What is PDF Metadata?
PDF metadata is information stored inside the file that isn't visible on the page itself. It includes: Title, Author, Subject, Keywords, Creator (the app that generated the file), Producer (the PDF library used), and timestamps for creation and modification. This data is readable by search engines, document management systems, and anyone who checks the file properties.
Why Edit PDF Metadata?
There are three main reasons. Privacy: a PDF exported from Word often contains the author's full name, computer username, and company name — information you may not want to share with external recipients. Professionalism: setting a proper Title and Author makes documents look polished in document management systems and search results. Discoverability: adding relevant Keywords to a PDF published on your website helps search engines index and rank the document correctly.

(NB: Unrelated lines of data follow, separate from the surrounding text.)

# Ondelopran (USAN/INN)
KEGG drug D10143
Also called: Odelepran

[Properties]
Formula: C20H24FN3O3
Exact mass: 373.1802
Mol weight: 373.42

[Efficacy]
Antialcohol dependence

[Classification]
Anatomical Therapeutic Chemical (ATC) classification > N NERVOUS SYSTEM > N07 OTHER NERVOUS SYSTEM DRUGS > N07B DRUGS USED IN ADDICTIVE DISORDERS > N07BB Drugs used in alcohol dependence > N07BB06 Ondelopran

[Comment]
opioid modulator
Treatment of alcohol dependence
ATC code: N07BB06
Chemical structure group: DG01756

[Cross-references]
CAS: 676501-25-0
PubChem: 135626861
LigandBox: D10143
RNA-seq analysis - WT vs TF Under-expression (indirect evidence; PMID 37431893). Strain SK1. Condition: Mitotic, 60min: Cells were in mitotic, log-phase growth. They were grown in YPD (1% yeast extract, 2% peptone, 2% dextrose, 22.4 mg/L uracil, 80 mg/L tryptophan) for ~24 h to saturation, then back-diluted into fresh YPD to OD600 = 0.2 and grown ~3 h to log phase (OD600 ≥ 0.5). Once in log phase, β-estradiol (40 nM) was added, followed 30 min later by auxin (200 µM) at t=0min. Sampled at 60 min. Genes negatively regulated (604):
TIM12, FES1, RAD16, TKL2, MEC1, SUP45, AMN1, SEC66, YBR184W, PCH2, RPS9B, AME1, HPC2, DAD3, RIB5, POP4, SHG1, PAF1, DUG2, MRPL27, YBR284W, PCA1, COS2, FYV5, MIC10,
SRO9, GRX1, CDC10, MRPL32, ADY2, POL4, BUD5, TVS1, IMG2, CDC50, OCA4, HMRA1, COS7, ADY3, RRI1, UGA4, NHP2, HEM3, RPL35A, GID12, ENT1, MSH5, SAS10, RPC53, RPN5,
RPL35B, STF1, IWR1, BUG1, SRP14, LUC7, YDL085C-A, NDE2, BRE1, BDF2, PEX19, GRX6, NHP10, NSI1, NRG1, DET1, PST1, EMC10, TGL2, DOS2, PPH3, TFB5, AFR1, SSS1, GRX3,
TMA64, CWC15, SEC5, CDC37, HSP42, NGG1, SCC2, SAS4, UME6, MFB1, CTA1, SWM1, DON1, ZIP1, HDA2, YDR344C, SPC110, EAF1, SEM1, UBA2, IAT4, DYN2, ECM11, PPN1, TSA2,
TFB3, SPP41, TLG1, PRP3, VPS72, MZM1, GMC1, SMT3, FPR2, SPS1, IRC4, PRB1, MTC7, YEL025C, GIM4, NOP16, FAA2, CHZ1, MXR1, MEI4, ISD11, HMF1, YOS1, MRX1, AIM10,
SSA4, LSM4, RPL23B, GLO3, DSE1, YER134C, MAG1, LSM5, SPT2, BMH1, DMC1, COS4, FMP32, SMC1, SEC4, MSH4, SPB4, LOC1, YPI1, MIC19, AIP5, IGD1, YFR018C, CSS2, VEL1,
HFM1, RMR1, ZIP2, RTF1, TAN1, EDC1, POX1, KEX1, MCM6, HOS2, STR3, MND1, ATG1, BUD13, PEX14, ARC1, VPS73, USE1, VPS45, MAD1, YGL081W, MPS2, SGF73, PYC1, DUO1,
ERV14, PNC1, HOP2, MCY1, SNU71, YGR017W, RPS25A, MCO32, UPF3, MRPL25, SLX9, NOP7, VMA21, CLB1, DAM1, FHN1, PHB1, PRE9, CBF2, BTN2, NAT2, RPL24B, YGR153W, CHO2, RTS3,
OKP1, TFG1, XKS1, FYV8, TRX2, RSM27, AMA1, GCN5, HUA1, EFG1, COS6, COS8, RIM4, YHL012W, ETP1, STP2, SPO13, RPS27B, MYO1, NEL1, VMA22, SAE3, RPF1, LSM12, NDT80,
IGO2, NSG1, WSS1, YHR138C, RPL42B, DSE2, CRP1, SPO16, REC104, UTP9, SMN1, IMA3, MLP2, NDC80, TPM2, RRT14, STH1, QDR2, HOS4, COX5B, SPO22, HOP1, ULP2, EMC5, INA22,
MGA2, INO1, RPA34, RPB4, MTC1, IME2, SET4, GSM1, MEF2, MRPL49, POL31, MHO1, BNA1, PET191, HUL4, YJR056C, STE18, SFC1, YUH1, ILM1, SGM1, COS5, COS9, JEN1, MNN4,
YKT6, CNB1, EBP2, MRP8, MRPL31, SRP21, SBA1, RAD27, MDH1, HOT13, RRP14, SMY1, LHS1, STB6, YNK1, MNR2, MDM35, CSE4, YKL033W-A, TFA1, SKA1, PUT3, AUR1, MRP17, MET14,
PAP1, YKR005C, FOX2, TOF2, YPT52, RQT4, LAS1, ECM4, DAD2, MLP1, RNP1, UBI4, RRT7, COX19, RLP24, UBR2, SNF7, YLR031W, RPL22A, NYV1, KIN2, APC9, NHA1, PCD1, RPS31,
TOS4, NOP56, YKE2, RSA3, ADY4, YLR257W, LCB5, VPS63, YPT6, RED1, CMG1, PIG1, SMD2, RPS30A, IMH1, CDC3, TMA10, REC102, CHS5, RPS25B, RPL26A, YLR345W, CIS1, REH1, RPS29A,
BDF1, RPL31B, PUN1, VPS36, CAR2, LSM3, GMC2, FPR4, YLR460C, COS3, VAN1, RPM2, BET5, RPL6A, COG8, SPC2, YML053C, CAT2, RCF1, PSP2, YPT7, MVP1, PEX9, RSF1, SUB1,
IOC4, FAR3, AAC1, PDS5, YMR085W, MUB1, SRT1, YMR114C, SAS2, ECM16, JLP2, REC114, ERG29, GAT2, PSO2, FDO1, HSC82, MRPL24, CIK1, HFA1, ESC1, RPS10B, COA6, GTO3, HOR7,
GFD1, CAT8, FKS3, DIA1, COS1, KRI1, MRPS18, CUS2, BNI1, BSC4, IST1, RAD50, JJJ1, IES2, MER1, SLZ1, YNL190W, MRPL19, RHO5, RPL42A, IGO1, CUZ1, RPC31, PGA2, ALF1,
EAF7, FYV6, TEP1, NOP15, INP52, RPS7B, NST1, RHO2, APJ1, ARP5, SNI445, BCL1, SIW14, SPO1, LRO1, ARE2, MPP6, RSM19, BRE5, IMA2, PSF3, CTR9, YOL131W, MSB4, INO4,
YOL107W, NDJ1, IZH4, PKH2, PHM7, AIM39, CMK2, MDM12, YSP3, UTP23, IRC23, ETT1, YNG1, UFE1, RTS2, VPS21, CRC1, VAM3, TRS33, LEO1, YOR131C, BAG7, SIA1, SME1, MED4,
MPC54, RPS30B, TOA1, SLK19, ODC2, RPL33B, ABP140, CDC31, RPN8, RBL2, CAF20, RRP36, SNF2, ISW2, RRG7, SNU66, NOP58, MYO2, YOR338W, TYE7, REV1, MNE1, MEK1, ALD4, YOR385W,
YOR387C, HSP82, SUI3, VMA11, USV1, IPL1, YIG1, CTI6, PPQ1, NIP100, BEM4, PET20, PXA1, NOP53, MEI5, DBP1, MRP51, IDI1, CAR1, SSE1, YPL077C, UBP16, ULP1, VTC3, IRC15,
RQC2, CIT3, HAL1, ICL2, REC8, YPR027C, CSR2, MAK3, FCY1, LTP1, RDS3, RPL11A, YTH1, CLB2, RRP15, SUE1, CUR1, TIF3, HDA3, OPT2, YPR195C, COX1, AI2, AI3, AI4,
AI5_ALPHA, HED1, SNR84, SNR86, PEX22, ACS1, MTW1, POP5, ERP2, SSA1, MIX23, RTG3, RPL23A, HOI1, ATG8, PRX1, KIP1, CMC2, STU1, LSM2, ACH1, RRN6, ECM15, MUM2, UBC4,
YBR085C-A, SIP4, ARG3, ALY2, TAX4, CHM7, SDH9, SNX4, YDR182W-A, SNR17A, SNR190, YHR007C-A, LSO1, YLR285C-A, DPA10, NME1, YLR342W-A, YMR230W-A, ITS1-1, YOR376W-A, LSR1, 21S_RRNa, SNR64, SNR8, RPR1,
SCR1, RUF21, WIP1, YPR145C-A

- Check the Author field before sending contracts — it often shows your Windows username
- Set Title to the document's official name for better display in PDF viewers
- Add Keywords for PDFs you publish online to improve search engine indexing
Step-by-Step: Edit PDF Metadata
1. Open the Edit Metadata tool and upload your PDF. 2. The current metadata values are loaded into editable fields. 3. Update any fields you want to change — leave others as-is. 4. Click Apply to save the changes. 5. Download the updated PDF.
What Metadata Can and Can't Be Removed
Our tool can edit the standard document information dictionary (Title, Author, Subject, Keywords, Creator, Producer). It also strips the XMP metadata packet, which is a secondary XML-based metadata store used by Adobe products. Hidden revision history and embedded file streams are not part of the standard metadata fields and require specialised tools to remove.